The press release also noted substantial improvement in osteoarthritis pain — a secondary endpoint that has implications well beyond pure weight loss, since the OA-obesity feedback loop drives a significant chunk of musculoskeletal disability.

Safety profile from the Scientific American coverage:

  • Approximately one-third of participants experienced nausea or diarrhea
  • About one-quarter reported constipation
  • 10–25% experienced vomiting (dose-dependent)
  • Experts characterized the side-effect profile as "in line with expectations" for the GLP-1 family

Lilly is expected to file for FDA approval based on this and additional readouts. Seven additional Phase 3 readouts for retatrutide are expected in 2026.

Why it matters

For the strength-peptide and metabolic-health community, retatrutide's data shifts several conversations:

The "ceiling" of metabolic peptide effect just moved. Semaglutide produces ~15% weight loss; tirzepatide ~22%. Retatrutide producing 28% means the dose-response space for these compounds isn't fully explored. The biology has more room.

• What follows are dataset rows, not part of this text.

Deoxyribonucleotide biosynthesis, ADP/GDP/CDP/UDP => dATP/dGTP/dCTP/dUTP (module M00053, complete in this genome):
1. ADP => dADP. dADP + Thioredoxin disulfide + H2O <=> Thioredoxin + ADP (R02017, EC 1.17.4.1). Catalysed by ribonucleoside-diphosphate reductase alpha chain: BM45_2672, BM45_4512; ribonucleoside-diphosphate reductase beta chain: BM45_2671.
2. dADP <=> dATP. ATP + dADP <=> ADP + dATP (R01137, EC 2.7.4.6). Catalysed by nucleoside-diphosphate kinase: BM45_1551.
3. New starting compound: GDP => dGDP. dGDP + Thioredoxin disulfide + H2O <=> GDP + Thioredoxin (R02019, EC 1.17.4.1). Catalysed by ribonucleoside-diphosphate reductase alpha chain: BM45_2672, BM45_4512; ribonucleoside-diphosphate reductase beta chain: BM45_2671.
4. dGDP <=> dGTP. ATP + dGDP <=> ADP + dGTP (R01857, EC 2.7.4.6). Catalysed by nucleoside-diphosphate kinase: BM45_1551.
5. New starting compound: CDP => dCDP. dCDP + Thioredoxin disulfide + H2O <=> Thioredoxin + CDP (R02024, EC 1.17.4.1). Catalysed by ribonucleoside-diphosphate reductase alpha chain: BM45_2672, BM45_4512; ribonucleoside-diphosphate reductase beta chain: BM45_2671.
6. dCDP <=> dCTP. ATP + dCDP <=> ADP + dCTP (R02326, EC 2.7.4.6). Catalysed by nucleoside-diphosphate kinase: BM45_1551.
7. New starting compound: UDP <=> dUDP. dUDP + Thioredoxin disulfide + H2O <=> Thioredoxin + UDP (R02018, EC 1.17.4.1). Catalysed by ribonucleoside-diphosphate reductase alpha chain: BM45_2672, BM45_4512; ribonucleoside-diphosphate reductase beta chain: BM45_2671.
8. dUDP <=> dUTP. ATP + dUDP <=> ADP + dUTP (R02331, EC 2.7.4.6). Catalysed by nucleoside-diphosphate kinase: BM45_1551.

Pyrimidine deoxyribonucleotide biosynthesis, UDP => dTTP (module M00938, complete in this genome):
1. UDP <=> dUDP. Reaction R02018 (BM45_2672, BM45_4512, BM45_2671), as in step 7 of module M00053.
2. dUDP <=> dUTP. Reaction R02331 (BM45_1551), as in step 8 of module M00053.
3. dUTP => dUMP. dUTP + H2O <=> dUMP + Diphosphate (R02100, EC 3.6.1.23). Catalysed by dUTP diphosphatase: dut (BM45_2431).
4. dUMP => dTMP. dUMP + 5,10-Methylenetetrahydrofolate <=> Dihydrofolate + dTMP (R02101, EC 2.1.1.45). Catalysed by thymidylate synthase: thyA (BM45_2307).
5. dTMP => dTDP. ATP + dTMP <=> ADP + dTDP (R02094, EC 2.7.4.9). Catalysed by dTMP kinase: tmk (BM45_1478).
6. dTDP <=> dTTP. ATP + dTDP <=> ADP + dTTP (R02093, EC 2.7.4.6). Catalysed by nucleoside-diphosphate kinase: BM45_1551.

Guanine ribonucleotide biosynthesis, IMP => GDP,GTP (module M00050, complete in this genome):
1. IMP => Xanthosine 5'-phosphate. IMP + NAD+ + H2O <=> Xanthosine 5'-phosphate + NADH + H+ (R01130, EC 1.1.1.205). Catalysed by IMP dehydrogenase: guaB (BM45_1390).
2. Xanthosine 5'-phosphate => GMP. ATP + Xanthosine 5'-phosphate + Ammonia <=> AMP + Diphosphate + GMP (R01230, EC 6.3.5.2). Catalysed by GMP synthase (glutamine-hydrolysing): guaA (BM45_1392), BM45_2984. Alternatively: ATP + Xanthosine 5'-phosphate + L-Glutamine + H2O <=> AMP + Diphosphate + GMP + L-Glutamate (R01231, EC 6.3.5.2). Catalysed by GMP synthase (glutamine-hydrolysing): guaA, BM45_2984.
3. GMP <=> GDP. ATP + GMP <=> ADP + GDP (R00332, EC 2.7.4.8). Catalysed by guanylate kinase: gmk (BM45_817).
4. GDP <=> GTP. ATP + GDP <=> ADP + GTP (R00330, EC 2.7.4.6). Catalysed by nucleoside-diphosphate kinase: BM45_1551.

Pyrimidine ribonucleotide biosynthesis, UMP => UDP/UTP,CDP/CTP (module M00052, complete in this genome):
1. UMP <=> UDP. ATP + UMP <=> ADP + UDP (R00158, EC 2.7.4.22). Catalysed by uridylate kinase: pyrH (BM45_1362).
2. UDP <=> UTP. ATP + UDP <=> ADP + UTP (R00156, EC 2.7.4.6). Catalysed by nucleoside-diphosphate kinase: BM45_1551.
3. UTP => CTP. ATP + UTP + Ammonia <=> ADP + Orthophosphate + CTP (R00571, EC 6.3.4.2). Catalysed by CTP synthase: pyrG (BM45_1241). Alternatively: ATP + UTP + L-Glutamine + H2O <=> ADP + Orthophosphate + CTP + L-Glutamate (R00573, EC 6.3.4.2). Catalysed by CTP synthase: pyrG.
4. CTP <=> CDP. ATP + CDP <=> ADP + CTP (R00570, EC 2.7.4.6). Catalysed by nucleoside-diphosphate kinase: BM45_1551.

Adenine ribonucleotide degradation, AMP => Urate (module M00958, complete in this genome):
1. AMP => IMP. Reaction R00181. No gene of this genome is placed on this step.
2. IMP => Inosine. IMP + H2O <=> Inosine + Orthophosphate (R01126, EC 3.1.3.5). Catalysed by 5'/3'-nucleotidase: surE (BM45_1543).
3. From the substrate of step 1: AMP => Adenosine. AMP + H2O <=> Adenosine + Orthophosphate (R00183, EC 3.1.3.5). Catalysed by 5'/3'-nucleotidase: surE.
4. Adenosine => Inosine. Adenosine + H2O <=> Inosine + Ammonia (R01560, EC 3.5.4.4). Catalysed by purine-nucleoside/S-methyl-5'-thioadenosine phosphorylase / adenosine deaminase: BM45_1574.
5. Inosine <=> Hypoxanthine. Inosine + Orthophosphate <=> Hypoxanthine + alpha-D-Ribose 1-phosphate (R01863, EC 2.4.2.1). Catalysed by purine-nucleoside/S-methyl-5'-thioadenosine phosphorylase / adenosine deaminase: BM45_1574.
6. Hypoxanthine => Xanthine. Hypoxanthine + NAD+ + H2O <=> Xanthine + NADH + H+ (R01768, EC 1.17.1.4). Catalysed by xanthine dehydrogenase small subunit: xdhA (BM45_869); xanthine dehydrogenase large subunit: xdhB (BM45_870).
7. Xanthine => Urate. Xanthine + NAD+ + H2O <=> Urate + NADH + H+ (R02103, EC 1.17.1.4). Catalysed by xanthine dehydrogenase small subunit: xdhA; xanthine dehydrogenase large subunit: xdhB.

Adenine ribonucleotide biosynthesis, IMP => ADP,ATP (module M00049, complete in this genome):
1. IMP => N6-(1,2-Dicarboxyethyl)-AMP. GTP + IMP + L-Aspartate <=> GDP + Orthophosphate + N6-(1,2-Dicarboxyethyl)-AMP (R01135, EC 6.3.4.4). Catalysed by adenylosuccinate synthase: purA (BM45_1565).
2. N6-(1,2-Dicarboxyethyl)-AMP => AMP. N6-(1,2-Dicarboxyethyl)-AMP <=> Fumarate + AMP (R01083, EC 4.3.2.2). Catalysed by adenylosuccinate lyase: purB (BM45_2603).
3. AMP <=> ADP. ATP + AMP <=> 2 ADP (R00127, EC 2.7.4.3). Catalysed by adenylate kinase: adk (BM45_2443).
4. ADP <=> ATP. ATP + NDP <=> ADP + Nucleoside triphosphate (R00331, EC 2.7.4.6). Catalysed by nucleoside-diphosphate kinase: BM45_1551.

Guanine ribonucleotide degradation, GMP => Urate (module M00959, complete in this genome):
1. GMP => Guanosine. GMP + H2O <=> Guanosine + Orthophosphate (R01227, EC 3.1.3.5). Catalysed by 5'/3'-nucleotidase: surE.
2. Guanosine <=> Guanine. Guanosine + Orthophosphate <=> Guanine + alpha-D-Ribose 1-phosphate (R02147, EC 2.4.2.1). Catalysed by purine-nucleoside/S-methyl-5'-thioadenosine phosphorylase / adenosine deaminase: BM45_1574.
3. Guanine => Xanthine. Guanine + H2O <=> Xanthine + Ammonia (R01676, EC 3.5.4.3). Catalysed by guanine deaminase: guaD (BM45_2386).
4. Xanthine => Urate. Reaction R02103 (xdhA, xdhB), as in step 7 of module M00958.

The triple-agonist thesis is validated. Adding glucagon agonism to GLP-1 + GIP appears to produce more weight loss than either single or dual agonism. Pharmacologists will continue probing this space.

The osteoarthritis benefit is notable. Strength and recovery athletes often deal with OA-spectrum joint issues. If retatrutide's OA benefit holds up, it adds a non-weight-loss reason to consider the class for some populations.

Lean-mass loss concerns remain. The TRIUMPH-1 readout focuses on total weight loss, not body composition specifics. If retatrutide's composition mirrors semaglutide and tirzepatide (~25–35% of weight loss from lean tissue), then the absolute lean loss in a 70-lb total drop is meaningful. The peptide-stacking logic for lean preservation becomes more relevant the bigger the total loss.

For the broader strength-peptide stacking framework see semaglutide + peptide stack: protecting lean mass on GLP-1 and tirzepatide vs semaglutide for body composition.

What to watch

The retatrutide story is mid-arc:

  • Seven additional Phase 3 readouts expected in 2026 (per Lilly press release). Watch for type 2 diabetes, cardiovascular outcomes, and additional subpopulation data.
  • FDA approval timeline — likely 2027–2028 based on typical post-Phase 3 review. Compounded availability may precede formal approval.
  • Pricing and access — Lilly's pricing decision will significantly affect uptake. Watch for direct-to-consumer pricing similar to Zepbound.
  • Body composition substudies — the lean-mass loss question deserves dedicated analysis. Watch for DEXA-based substudies in the broader Phase 3 program.
  • Competitive response — Novo Nordisk's CagriSema and other triple agonist candidates will move faster to keep pace.